A total of 77 adult patients with chronic myelogenous leukemia treated with IM participated in this study. Peak and trough plasma IM and 25(OH) vitamin D3 concentrations were measured and compared to the results of single nucleotide polymorphisms of the efflux transporting gene ABCB1-1236 C>T and the uptake transporting gene OATP1B3-334 T>G. Multiple linear regressions were used to examine the associations between 25(OH) vitamin D3 concentrations and a number of patient characteristics, including responses to therapy.

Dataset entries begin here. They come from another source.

Target: Rlf
Organism: Rattus norvegicus (translated from human by orthology)
Identifier: D3ZJX1

Regulation collected from pathway and interaction resources:
1. A0A0G2JSI8 regulates transcription of Rlf [HTRIdb; PMID 20610535]
2. Epas1 regulates transcription of Rlf [PAZAR; PMID 20061373]
3. Foxp3 regulates transcription of Rlf [HTRIdb; PMID 20554955]
4. Rbpj induces transcription of Rlf [TFactS; PMID 15979417]
5. Binding partners, no direction known: Gch1 [HPRD, SPIKE; PMID 16696853, 17145710]; Rit2 [HPRD, InnateDB; PMID 10545207]
Carbohydrate-active enzymes of one genome, by CAZy family (locus or protein name [GenBank protein]).
Glycoside Hydrolases (GH) in 34 proteins; GlycosylTransferases (GT) in 30 proteins; Polysaccharide Lyases (PL) in 1 proteins; Carbohydrate Esterases (CE) in 3 proteins; Carbohydrate-Binding Modules (CBM) in 6 proteins

GH3 (2): RSIPO_02227 [CAQ62373.1]; RSIPO_01768 [CAQ61911.1]
GH5 (1): RSIPO_02945 (EgL) [CAQ63071.1]
GH6 (1): CbhA (fragment) [ADA84803.1]
GH6+CBM2 (1): RSIPO_03298 [CAQ58880.1]
GH13 (2): RSIPO_03482 [CAQ59068.1]; RSIPO_03489 [CAQ59074.1]
GH15 (1): RSIPO_01357 [CAQ61514.1]
GH18 (1): RSIPO_03533 [CAQ59115.1]
GH23 (5): RSIPO_00147 [CAQ60280.1]; RSIPO_01859 [CAQ62002.1]; RSIPO_02168 [CAQ62316.1]; RSIPO_02286 [CAQ62433.1]; RSIPO_02563 [CAQ62704.1]
GH23+CBM50 (1): RSIPO_01073 [CAQ61219.1]
GH28 (3): RSIPO_01310 [CAQ61467.1]; RSIPO_03945 [CAQ59524.1]; RSIPO_03888 [CAQ59466.1]
GH31 (1): RSIPO_01754 [CAQ61898.1]
GH32 (1): RSIPO_04130 [CAQ59713.1]
GH33 (1): RSIPO_04281 [CAQ59867.1]
GH73 (1): RSIPO_04436 [CAQ60020.1]
GH77 (1): RSIPO_03484 (MalQ) (fragment) [CAQ59069.1]
GH88 (1): RSIPO_04012 [CAQ59597.1]
GH102 (1): RSIPO_02643 [CAQ62767.1]
GH103 (2): RSIPO_04915 (fragment) [CAQ59763.1]; RSIPO_02109 [CAQ62255.1]
GHnc (2): RSIPO_02662 [CAQ62786.1]; RSIPO_03896 [CAQ59475.1]
GHnc+GH13 (1): RSIPO_03490 [CAQ59075.1]
GT2 (11): RSIPO_01501 [CAQ61654.1]; RSIPO_02675 [CAQ62799.1]; RSIPO_04495 [CAQ60080.1]; RSIPO_00469 [CAQ60600.1]; RSIPO_02312 [CAQ62457.1]; RSIPO_02352 (PmrF) [CAQ62498.1]; RSIPO_01989 [CAQ62132.1]; RSIPO_01988 [CAQ62131.1]; RSIPO_04416 [CAQ60000.1]; RSIPO_01990 [CAQ62133.1]; RSIPO_02313 (RfbF) [CAQ62458.1]
GT4 (4): RSIPO_02055 [CAQ62195.1]; RSIPO_04034 [CAQ59619.1]; RSIPO_00895 [CAQ61033.1]; RSIPO_04037 [CAQ59622.1]
GT5 (1): RSIPO_03491 [CAQ59076.1]
GT9 (3): RSIPO_02308 [CAQ62453.1]; RSIPO_03776 [CAQ59355.1]; RSIPO_00609 (RfaF) [CAQ60738.1]
GT19 (1): RSIPO_01400 (LpxB) [CAQ61555.1]
GT20 (1): RSIPO_04175 [CAQ59758.1]
GT28 (1): RSIPO_02593 [CAQ62733.1]
GT30 (1): RSIPO_02307 [CAQ62452.1]
GT32 (1): RSIPO_04415 [CAQ59999.1]
GT41 (1): RSIPO_04502 [CAQ60087.1]
GT51 (2): RSIPO_02525 (MtgA) [CAQ62665.1]; RSIPO_02743 (MrcA) [CAQ62866.1]
GT83 (2): RSIPO_01498 [CAQ61651.1]; RSIPO_04225 [CAQ59809.1]
GTnc (1): RSIPO_01336 [CAQ61493.1]
PL3 (1): RSIPO_02524 (PopW) [CAQ62664.1]
CE4 (1): RSIPO_01929 [CAQ62075.1]
CE8 (1): RSIPO_03115 [CAQ58700.1]
CE11 (1): RSIPO_02586 (LpxC) [CAQ62726.1]
CBM48+GH13 (3): RSIPO_03486 (fragment) [CAQ59071.1]; RSIPO_03488 (GlgB) [CAQ59073.1]; RSIPO_03487 (fragment) [CAQ59072.1]
CBM63 (1): RSIPO_02176 [CAQ62324.1]

Name of this entry: Ralstonia solanacearum IPO1609.
[Reaction sequence 1]
Step 1: Palmitoyl-CoA => trans-Hexadec-2-enoyl-CoA. Palmitoyl-CoA + FAD <=> trans-Hexadec-2-enoyl-CoA + FADH2 (R01279, EC 1.3.8.7, 1.3.8.8, 1.3.99.-). Catalysed by acyl-CoA dehydrogenase: OU5_1231, OU5_1978, OU5_5434; long-chain-acyl-CoA dehydrogenase: OU5_4511; acyl-CoA dehydrogenase: OU5_1829.
Step 2: trans-Hexadec-2-enoyl-CoA <=> (S)-3-Hydroxyhexadecanoyl-CoA. (S)-3-Hydroxyhexadecanoyl-CoA <=> trans-Hexadec-2-enoyl-CoA + H2O (R04738, EC 4.2.1.17). Catalysed by enoyl-CoA hydratase: OU5_0531; 3-hydroxyacyl-CoA dehydrogenase / enoyl-CoA hydratase / 3-hydroxybutyryl-CoA epimerase: OU5_5360; 3-hydroxyacyl-CoA dehydrogenase / enoyl-CoA hydratase / 3-hydroxybutyryl-CoA epimerase / enoyl-CoA isomerase: fadB (OU5_5470).
Step 3: (S)-3-Hydroxyhexadecanoyl-CoA <=> 3-Oxopalmitoyl-CoA. (S)-3-Hydroxyhexadecanoyl-CoA + NAD+ <=> 3-Oxopalmitoyl-CoA + NADH + H+ (R04737, EC 1.1.1.35). Catalysed by 3-hydroxyacyl-CoA dehydrogenase / enoyl-CoA hydratase / 3-hydroxybutyryl-CoA epimerase: OU5_5360; 3-hydroxyacyl-CoA dehydrogenase / enoyl-CoA hydratase / 3-hydroxybutyryl-CoA epimerase / enoyl-CoA isomerase: fadB.
Step 4: 3-Oxopalmitoyl-CoA <=> Tetradecanoyl-CoA + Acetyl-CoA. Tetradecanoyl-CoA + Acetyl-CoA <=> CoA + 3-Oxopalmitoyl-CoA (R03991, EC 2.3.1.16). Catalysed by acetyl-CoA acyltransferase: OU5_1739, fadA (OU5_5471).
Step 5: Tetradecanoyl-CoA => trans-Tetradec-2-enoyl-CoA. Tetradecanoyl-CoA + FAD <=> trans-Tetradec-2-enoyl-CoA + FADH2 (R03990, EC 1.3.8.7, 1.3.8.8, 1.3.99.-). Catalysed by acyl-CoA dehydrogenase: OU5_1231, OU5_1978, OU5_5434; long-chain-acyl-CoA dehydrogenase: OU5_4511; acyl-CoA dehydrogenase: OU5_1829.
Step 6: trans-Tetradec-2-enoyl-CoA <=> (S)-3-Hydroxytetradecanoyl-CoA. (S)-3-Hydroxytetradecanoyl-CoA <=> trans-Tetradec-2-enoyl-CoA + H2O (R04740, EC 4.2.1.17). Catalysed by enoyl-CoA hydratase: OU5_0531; 3-hydroxyacyl-CoA dehydrogenase / enoyl-CoA hydratase / 3-hydroxybutyryl-CoA epimerase: OU5_5360; 3-hydroxyacyl-CoA dehydrogenase / enoyl-CoA hydratase / 3-hydroxybutyryl-CoA epimerase / enoyl-CoA isomerase: fadB.
Step 7: (S)-3-Hydroxytetradecanoyl-CoA <=> 3-Oxotetradecanoyl-CoA. (S)-3-Hydroxytetradecanoyl-CoA + NAD+ <=> 3-Oxotetradecanoyl-CoA + NADH (R04739, EC 1.1.1.35). Catalysed by 3-hydroxyacyl-CoA dehydrogenase / enoyl-CoA hydratase / 3-hydroxybutyryl-CoA epimerase: OU5_5360; 3-hydroxyacyl-CoA dehydrogenase / enoyl-CoA hydratase / 3-hydroxybutyryl-CoA epimerase / enoyl-CoA isomerase: fadB.
Step 8: 3-Oxotetradecanoyl-CoA <=> Lauroyl-CoA + Acetyl-CoA. Lauroyl-CoA + Acetyl-CoA <=> CoA + 3-Oxotetradecanoyl-CoA (R03858, EC 2.3.1.16). Catalysed by acetyl-CoA acyltransferase: OU5_1739, fadA.
Step 9: Lauroyl-CoA => 2-trans-Dodecenoyl-CoA. Lauroyl-CoA + FAD <=> 2-trans-Dodecenoyl-CoA + FADH2 (R03857, EC 1.3.8.7, 1.3.8.8, 1.3.99.-). Catalysed by acyl-CoA dehydrogenase: OU5_1231, OU5_1978, OU5_5434; long-chain-acyl-CoA dehydrogenase: OU5_4511; acyl-CoA dehydrogenase: OU5_1829.
Step 10: 2-trans-Dodecenoyl-CoA <=> (S)-3-Hydroxydodecanoyl-CoA. (S)-3-Hydroxydodecanoyl-CoA <=> 2-trans-Dodecenoyl-CoA + H2O (R04170, EC 4.2.1.17). Catalysed by enoyl-CoA hydratase: OU5_0531; 3-hydroxyacyl-CoA dehydrogenase / enoyl-CoA hydratase / 3-hydroxybutyryl-CoA epimerase: OU5_5360; 3-hydroxyacyl-CoA dehydrogenase / enoyl-CoA hydratase / 3-hydroxybutyryl-CoA epimerase / enoyl-CoA isomerase: fadB.
Step 11: (S)-3-Hydroxydodecanoyl-CoA <=> 3-Oxododecanoyl-CoA. (S)-3-Hydroxydodecanoyl-CoA + NAD+ <=> 3-Oxododecanoyl-CoA + NADH + H+ (R04741, EC 1.1.1.35). Catalysed by 3-hydroxyacyl-CoA dehydrogenase / enoyl-CoA hydratase / 3-hydroxybutyryl-CoA epimerase: OU5_5360; 3-hydroxyacyl-CoA dehydrogenase / enoyl-CoA hydratase / 3-hydroxybutyryl-CoA epimerase / enoyl-CoA isomerase: fadB.
Step 12: 3-Oxododecanoyl-CoA <=> Decanoyl-CoA + Acetyl-CoA. Decanoyl-CoA + Acetyl-CoA <=> CoA + 3-Oxododecanoyl-CoA (R04742, EC 2.3.1.16). Catalysed by acetyl-CoA acyltransferase: OU5_1739, fadA.
Step 13: Decanoyl-CoA => trans-Dec-2-enoyl-CoA. Decanoyl-CoA + FAD <=> trans-Dec-2-enoyl-CoA + FADH2 (R04754, EC 1.3.8.7, 1.3.8.8, 1.3.99.-). Catalysed by acyl-CoA dehydrogenase: OU5_1231, OU5_1978, OU5_5434; long-chain-acyl-CoA dehydrogenase: OU5_4511; acyl-CoA dehydrogenase: OU5_1829.
Step 14: trans-Dec-2-enoyl-CoA <=> (S)-Hydroxydecanoyl-CoA. (S)-Hydroxydecanoyl-CoA <=> trans-Dec-2-enoyl-CoA + H2O (R04744, EC 4.2.1.17). Catalysed by enoyl-CoA hydratase: OU5_0531; 3-hydroxyacyl-CoA dehydrogenase / enoyl-CoA hydratase / 3-hydroxybutyryl-CoA epimerase: OU5_5360; 3-hydroxyacyl-CoA dehydrogenase / enoyl-CoA hydratase / 3-hydroxybutyryl-CoA epimerase / enoyl-CoA isomerase: fadB.
Step 15: (S)-Hydroxydecanoyl-CoA <=> 3-Oxodecanoyl-CoA. Reaction R04743. No gene of this genome is placed on this step.
Step 16: 3-Oxodecanoyl-CoA <=> Octanoyl-CoA + Acetyl-CoA. Octanoyl-CoA + Acetyl-CoA <=> CoA + 3-Oxodecanoyl-CoA (R03778, EC 2.3.1.16). Catalysed by acetyl-CoA acyltransferase: OU5_1739, fadA.
Step 17: Octanoyl-CoA => trans-Oct-2-enoyl-CoA. Octanoyl-CoA + FAD <=> trans-Oct-2-enoyl-CoA + FADH2 (R03777, EC 1.3.8.7, 1.3.8.8, 1.3.99.-). Catalysed by acyl-CoA dehydrogenase: OU5_1231, OU5_1978, OU5_5434; long-chain-acyl-CoA dehydrogenase: OU5_4511; acyl-CoA dehydrogenase: OU5_1829.
Step 18: trans-Oct-2-enoyl-CoA <=> (S)-3-Hydroxyoctanoyl-CoA. (S)-3-Hydroxyoctanoyl-CoA <=> trans-Oct-2-enoyl-CoA + H2O (R04746, EC 4.2.1.17). Catalysed by enoyl-CoA hydratase: OU5_0531; 3-hydroxyacyl-CoA dehydrogenase / enoyl-CoA hydratase / 3-hydroxybutyryl-CoA epimerase: OU5_5360; 3-hydroxyacyl-CoA dehydrogenase / enoyl-CoA hydratase / 3-hydroxybutyryl-CoA epimerase / enoyl-CoA isomerase: fadB.
Step 19: (S)-3-Hydroxyoctanoyl-CoA <=> 3-Oxooctanoyl-CoA. (S)-3-Hydroxyoctanoyl-CoA + NAD+ <=> 3-Oxooctanoyl-CoA + NADH + H+ (R04745, EC 1.1.1.35). Catalysed by 3-hydroxyacyl-CoA dehydrogenase / enoyl-CoA hydratase / 3-hydroxybutyryl-CoA epimerase: OU5_5360; 3-hydroxyacyl-CoA dehydrogenase / enoyl-CoA hydratase / 3-hydroxybutyryl-CoA epimerase / enoyl-CoA isomerase: fadB.
Step 20: 3-Oxooctanoyl-CoA <=> Hexanoyl-CoA + Acetyl-CoA. Hexanoyl-CoA + Acetyl-CoA <=> CoA + 3-Oxooctanoyl-CoA (R04747, EC 2.3.1.16). Catalysed by acetyl-CoA acyltransferase: OU5_1739, fadA.
Step 21: Hexanoyl-CoA => trans-Hex-2-enoyl-CoA. Hexanoyl-CoA + FAD <=> trans-Hex-2-enoyl-CoA + FADH2 (R04751, EC 1.3.8.1, 1.3.8.7, 1.3.8.8, 1.3.99.-). Catalysed by butyryl-CoA dehydrogenase: OU5_0532; acyl-CoA dehydrogenase: OU5_1231, OU5_1978, OU5_5434; long-chain-acyl-CoA dehydrogenase: OU5_4511; acyl-CoA dehydrogenase: OU5_1829.
Step 22: trans-Hex-2-enoyl-CoA <=> (S)-Hydroxyhexanoyl-CoA. (S)-Hydroxyhexanoyl-CoA <=> trans-Hex-2-enoyl-CoA + H2O (R04749, EC 4.2.1.17). Catalysed by enoyl-CoA hydratase: OU5_0531; 3-hydroxyacyl-CoA dehydrogenase / enoyl-CoA hydratase / 3-hydroxybutyryl-CoA epimerase: OU5_5360; 3-hydroxyacyl-CoA dehydrogenase / enoyl-CoA hydratase / 3-hydroxybutyryl-CoA epimerase / enoyl-CoA isomerase: fadB.
Step 23: (S)-Hydroxyhexanoyl-CoA <=> 3-Oxohexanoyl-CoA. (S)-Hydroxyhexanoyl-CoA + NAD+ <=> 3-Oxohexanoyl-CoA + NADH + H+ (R04748, EC 1.1.1.35). Catalysed by 3-hydroxyacyl-CoA dehydrogenase / enoyl-CoA hydratase / 3-hydroxybutyryl-CoA epimerase: OU5_5360; 3-hydroxyacyl-CoA dehydrogenase / enoyl-CoA hydratase / 3-hydroxybutyryl-CoA epimerase / enoyl-CoA isomerase: fadB.
Step 24: 3-Oxohexanoyl-CoA <=> Butanoyl-CoA + Acetyl-CoA. Acetyl-CoA + Butanoyl-CoA <=> CoA + 3-Oxohexanoyl-CoA (R01177, EC 2.3.1.16, 2.3.1.9). Catalysed by acetyl-CoA C-acetyltransferase: phbA (OU5_0379), OU5_0533, OU5_1384, OU5_2796, OU5_5359, OU5_5888; acetyl-CoA acyltransferase: OU5_1739, fadA.
Step 25: Butanoyl-CoA => Crotonoyl-CoA. Butanoyl-CoA + FAD <=> FADH2 + Crotonoyl-CoA (R01175, EC 1.3.8.1, 1.3.8.7, 1.3.99.-). Catalysed by butyryl-CoA dehydrogenase: OU5_0532; acyl-CoA dehydrogenase: OU5_1231, OU5_1978, OU5_5434; acyl-CoA dehydrogenase: OU5_1829.
Step 26: Crotonoyl-CoA <=> (S)-3-Hydroxybutanoyl-CoA. (S)-3-Hydroxybutanoyl-CoA <=> Crotonoyl-CoA + H2O (R03026, EC 4.2.1.17). Catalysed by enoyl-CoA hydratase: OU5_0531; 3-hydroxyacyl-CoA dehydrogenase / enoyl-CoA hydratase / 3-hydroxybutyryl-CoA epimerase: OU5_5360; 3-hydroxyacyl-CoA dehydrogenase / enoyl-CoA hydratase / 3-hydroxybutyryl-CoA epimerase / enoyl-CoA isomerase: fadB.
Step 27: (S)-3-Hydroxybutanoyl-CoA <=> Acetoacetyl-CoA. (S)-3-Hydroxybutanoyl-CoA + NAD+ <=> Acetoacetyl-CoA + NADH + H+ (R01975, EC 1.1.1.35). Catalysed by 3-hydroxyacyl-CoA dehydrogenase / enoyl-CoA hydratase / 3-hydroxybutyryl-CoA epimerase: OU5_5360; 3-hydroxyacyl-CoA dehydrogenase / enoyl-CoA hydratase / 3-hydroxybutyryl-CoA epimerase / enoyl-CoA isomerase: fadB.
Step 28: Acetoacetyl-CoA <=> Acetyl-CoA. 2 Acetyl-CoA <=> CoA + Acetoacetyl-CoA (R00238, EC 2.3.1.16, 2.3.1.9). Catalysed by acetyl-CoA C-acetyltransferase: phbA, OU5_0533, OU5_1384, OU5_2796, OU5_5359, OU5_5888; acetyl-CoA acyltransferase: OU5_1739, fadA.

Binary logistic regression analysis was used to predict odd ratios for the clinical response to IM.

Results

Plasma 25(OH) vitamin D3 concentration quartile values were: 25%, 8.2 ng/mL; 50%, 9.8 ng/mL; and 75%, 12 ng/mL. High IM peak concentration, being OATP1B3-334 T>G (TT), and/ or ABCB1-1236 C>T (CT) are associated with lower concentrations of 25(OH) vitamin D3. Moreover, IM peak concentration, IM trough concentration, and plasma concentration of 25(OH) vitamin D3 were associated with the clinical response to IM.

Conclusions

vitamin D, IM concentration, as well as the genotype of OATP1B3-334 T>G, had an influence on the response of patients with chronic myelogenous leukemia.